The COVID-19 pandemic has accelerated the dynamism in Africa’s emerging social protection systems, underscoring their critical importance for equity, resilience, opportunity, and jobs. First, past investments in laying the foundations for targeted cash transfer programs and their delivery systems have paid off for many countries, as they successfully leveraged these programs to protect people from the impacts of the pandemic shock to the economy. The scale and robustness of cash transfer programs and delivery systems often determined the pace and scale of the pandemic response. Likewise, complementary programs (“plus”) focused on productive inclusion play an important role as the focus of the pandemic response is evolving from the immediate shock response toward support for the recovery and relaunch of livelihoods and jobs among the poor. Second, the lessons from the pandemic response point toward a dynamic development agenda for Africa’s social protection systems. Chief among them is the need to diversify the objectives and instruments for expanded coverage and reach, to strengthen adaptive social protection delivery systems and leverage new technologies, and to enhance financing for social protection for greater domestic commitments and spending efficiency.

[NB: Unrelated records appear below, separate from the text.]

Target: DMRTA1
Organism: Homo sapiens
Evidence: text mining, prediction, high-throughput screens or automatic expansion of pathway diagrams; not curated as such by hand
Identifier: Q5VZB9
Protein name: Doublesex- and mab-3-related transcription factor A1

Text-mined or predicted regulation:
Transcription factors without a cited paper, each regulates transcription of DMRTA1: CTCF, ESR1, GATA2, GATA3, PRDM14, SOX2, STAT1, TAL1, TFAP2C [PAZAR, DoRothEA confidence D]; FOXA1 [ARACNe-GTEx, PAZAR, DoRothEA confidence D]
Organism: Rattus norvegicus (translated from human by orthology)
Evidence: text mining, prediction, high-throughput screens or automatic expansion of pathway diagrams; not curated as such by hand

Text-mined or predicted regulation:
Transcription factors without a cited paper, each regulates transcription of [this gene product]: A0A8I5ZMQ8 [JASPAR, PAZAR, DoRothEA confidence C]; Egr1, Esr1, Ets1, Fos, Mitf, Runx1, Tal1 [PAZAR, DoRothEA confidence D]

Target: A6KP20
Identifier: A6KP20
OMERI05G06640, OMERI01G31330, OMERI08G03230, OMERI03G32450, OMERI01G42230, OMERI03G28720, OMERI09G04960, OMERI08G07540, OMERI06G25530, OMERI03G27170, OMERI03G27830, OMERI10G10490, OMERI12G07080, OMERI03G34840, OMERI01G08430, OMERI04G00310, OMERI02G35680, OMERI06G17980, OMERI01G33760, OMERI03G18480, OMERI07G20590, NCRNA_7122, OMERI02G11840, NCRNA_6771, OMERI03G11840,
OMERI01G21120, OMERI11G03700, OMERI02G21410, OMERI02G04700, OMERI06G24740, OMERI06G28270, OMERI07G23880, OMERI06G21390, OMERI07G10470, OMERI04G00740, OMERI05G10490, OMERI07G08060, NCRNA_839, NCRNA_1329, OMERI07G06700, OMERI03G03900, OMERI09G12820, OMERI02G26810, OMERI04G17670, OMERI02G04590, OMERI06G02420, OMERI12G12440, OMERI09G02870, OMERI03G31200, OMERI05G10340,
OMERI06G10780, OMERI02G30530, OMERI02G05410, OMERI07G13600, OMERI08G14760, OMERI01G03000, OMERI02G22460, OMERI03G29110, OMERI07G18620, OMERI01G23720, OMERI03G35750, OMERI10G11140, OMERI03G27580, OMERI07G09530, OMERI01G20820, OMERI06G04150, OMERI03G14720, OMERI02G31890, OMERI05G15450, OMERI10G11250, OMERI01G31290, OMERI03G01680, OMERI03G21010, OMERI03G19400, OMERI02G36260,
OMERI04G18910, OMERI06G26020, OMERI12G04220, OMERI01G09630, OMERI01G17200, OMERI01G19020, OMERI02G23400, OMERI03G16160, OMERI03G05320, OMERI07G22240, OMERI11G18270, OMERI01G20040, OMERI04G04530, OMERI08G16450, OMERI06G22650, OMERI07G04260, OMERI10G04610, OMERI06G07600, OMERI06G04690, OMERI06G13220, OMERI01G09580, OMERI07G10960, OMERI01G31990, OMERI02G32870, OMERI05G08170,
OMERI03G29130, OMERI03G29080, OMERI04G10010, NCRNA_537, OMERI04G21870, OMERI01G17840, OMERI01G38220, OMERI04G20280, OMERI12G09520, OMERI03G07890, TRNA_449, OMERI06G14050, OMERI01G05450, OMERI06G20430, OMERI01G28780, OMERI04G22030, OMERI07G20340, OMERI07G13460, OMERI01G39130, OMERI04G16410, OMERI01G01440, OMERI06G16030, OMERI07G00390, TRNA_117, OMERI02G12940,
OMERI03G19360, OMERI05G09800, TRNA_35, OMERI05G09530, OMERI09G15120, OMERI02G28210, OMERI01G34670, OMERI06G09920, OMERI03G25900, OMERI11G16820, OMERI12G12170, OMERI03G02970, OMERI02G27660, OMERI04G23670, OMERI07G21260, OMERI04G16700, OMERI12G09580, OMERI02G36130, OMERI01G11480, OMERI06G11260, OMERI04G17100, OMERI12G03400, OMERI02G14440, OMERI08G18150, OMERI12G13240,
OMERI03G13730, OMERI12G10330, OMERI05G04870, OMERI03G34030, OMERI08G01740, OMERI09G02110, OMERI06G20180, OMERI01G15870, OMERI01G09260, OMERI10G06430, OMERI11G05780, OMERI01G15960, OMERI09G03330, OMERI04G04920, OMERI09G06100, OMERI01G40120, OMERI05G20660, OMERI09G07840, OMERI05G08580, OMERI01G16990, NCRNA_2030, OMERI01G00660, OMERI06G01560, OMERI02G15780, OMERI08G02070,
OMERI06G09320, OMERI07G01210, NCRNA_432, OMERI06G02090, OMERI01G30110, OMERI05G09910, OMERI03G02880, OMERI11G01480, OMERI07G02010, OMERI07G07810, OMERI03G36870, OMERI05G09000, OMERI08G00630, OMERI01G07200, OMERI05G00440, OMERI02G20290, OMERI02G18610, NCRNA_502, OMERI01G19350, OMERI04G06770, OMERI12G11280, OMERI09G06480, OMERI08G01430, OMERI02G26580, OMERI07G07910,
OMERI12G03350, OMERI06G08480, OMERI02G09240, OMERI01G20260, OMERI01G13020, OMERI02G14300, OMERI04G03540, OMERI01G25420, OMERI04G12170, OMERI02G14320, OMERI06G26250, OMERI02G30690, OMERI06G24940, OMERI07G09510, OMERI11G00060, OMERI03G18400, OMERI06G02770, OMERI11G11030, OMERI06G27540, NCRNA_74, OMERI07G22520, OMERI01G20850, OMERI02G25470, OMERI07G16360, OMERI01G31100,
OMERI06G09330, NCRNA_7197, OMERI08G13450, OMERI05G20020, OMERI01G36550, OMERI09G05110, OMERI07G20400, OMERI02G06880, OMERI04G07490, OMERI05G06740, OMERI06G21650, OMERI12G05710, OMERI06G19160, OMERI01G18700, OMERI03G21280, OMERI04G03780, OMERI02G19310, OMERI02G29180, OMERI02G27230, OMERI12G08690, OMERI05G01170, OMERI01G06650, OMERI08G12520, OMERI05G01260, OMERI01G02740,
OMERI03G15860, OMERI08G15410, OMERI07G12430, OMERI06G01300, OMERI08G01810, OMERI02G23410, OMERI02G16520, OMERI01G09480, OMERI11G05380, OMERI06G03240, OMERI04G05440, OMERI04G15080, OMERI08G01320, OMERI12G08080, OMERI05G17410, OMERI02G14420, OMERI03G02470, OMERI04G23500, OMERI10G01780, OMERI03G32580, OMERI07G06720, OMERI02G06150, OMERI05G04750, OMERI05G13030, OMERI03G18290,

Technological advances enable a much bolder agenda of building more robust systems that can have impact at scale. The COVID-19 pandemic may well turn out to be a turning point in the way social protection is delivered, with a rapid transition toward deployment of digital tools and novel data in the pursuit of offering social protection for all. Several countries in Africa leapfrogged in the design and delivery of their COVID-19 emergency cash transfer programs through adoption of digital tools for intake, registration, and payment and nontraditional data to select beneficiaries. Such tools will be critical for the capacity of social protection systems to expand in response to more frequent and consequential shocks, especially caused by climate change. Digital payments are core for getting cash to beneficiaries on time, while dynamic registries with up-to-date data on poor and vulnerable households as well as unique identification of individuals will enhance the targeting, and impacts, of programs. At the same time, a greater embrace of digital innovation in social protection design and delivery needs to go hand in hand with strengthening data protection, data governance, and cybersecurity.

This is the moment for African governments to embrace recent innovations and modernize their social protection systems. Progress on reform will be enabled and accelerated by enhancing political support for social protection—which ultimately may lead to more financing for the sector being available—and efforts to clarify and strengthen institutions. While external technical and financing support will remain important, building more robust systems requires greater ownership and domestic financial commitments to social protection. Investing in people pays off.